* **PROBLEM STATEMENT**: Beneath this line are the data; copy exactly the part of them that opens with the line containing "6. N-Acetyl-Glucosamine Lysosomal Efflux" and closes with the line containing "Evidence: PMID 15907394", and only that part.

Stored items from a collection:
2. 10-Formyltetrahydrofolate Lysosomal Transport via Diffusion
   10-Formyltetrahydrofolate [cytoplasm] ⇌ 10-Formyltetrahydrofolate [lysosome]
   Evidence: PMID 11375437

3. 7-Glutamyl-Dhf Transport, Lysosomal
   Heptaglutamyl Folate (Dhf) [cytoplasm] → Heptaglutamyl Folate (Dhf) [lysosome]
   Evidence: PMID 11375437
   Note: carrier-mediated transport - but which and how is unknown IT

4. 4-Aminobutyrate Reversible Transport in via Proton Symport, Lysosomal
   H+ [lysosome] + 4-Aminobutanoate [lysosome] ⇌ H+ [cytoplasm] + 4-Aminobutanoate [cytoplasm]
   Genes: SLC36A1
   Evidence: PMID 11390972, 11959859

5. N-Acetyl-Galactosamine Lysosomal Efflux
   N-Acetyl-D-Galactosamine [lysosome] → N-Acetyl-D-Galactosamine [cytoplasm]
   Evidence: PMID 2784441, 3753439

6. N-Acetyl-Glucosamine Lysosomal Efflux
   N-Acetyl-D-Glucosamine [lysosome] → N-Acetyl-D-Glucosamine [cytoplasm]
   Evidence: PMID 2784441, 3753439

7. Acgbgbside Hs Intracellular Transport
   Beta-GalNac-Globoside [cytoplasm] ⇌ Beta-GalNac-Globoside [lysosome]
   Evidence: PMID 15907394
   Note: unknown mechanism for transport - however must get to other intracellular compartments (e.g. lysosome for degradation) NJ

8. N-Acetylneuraminate Transport into Lysososme
   H+ [cytoplasm] + N-Acetylneuraminate [cytoplasm] ⇌ H+ [lysosome] + N-Acetylneuraminate [lysosome]
   Genes: SLC17A5
   Evidence: PMID 10581036, 2768261

9. Adenosine Faciliated Transport from Lysosome
   Adenosine [lysosome] ⇌ Adenosine [cytoplasm]
   Genes: SLC29A3
   Evidence: PMID 12838422, 15701636, 2925670

10. L-Alanine Reversible Transport via Proton Symport, Lysosomal
   H+ [lysosome] + L-Alanine [lysosome] ⇌ H+ [cytoplasm] + L-Alanine [cytoplasm]
   Genes: SLC36A1
   Evidence: PMID 11390972, 11959859

11. V-Type ATPase, H+ Transporting, Lysosomal, EC 3.6.3.14
   H2O [cytoplasm] + ATP [cytoplasm] → ADP [cytoplasm] + Orthophosphate [cytoplasm] + H+ [lysosome]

* **RESULT**:
6. N-Acetyl-Glucosamine Lysosomal Efflux
   N-Acetyl-D-Glucosamine [lysosome] → N-Acetyl-D-Glucosamine [cytoplasm]
   Evidence: PMID 2784441, 3753439

7. Acgbgbside Hs Intracellular Transport
   Beta-GalNac-Globoside [cytoplasm] ⇌ Beta-GalNac-Globoside [lysosome]
   Evidence: PMID 15907394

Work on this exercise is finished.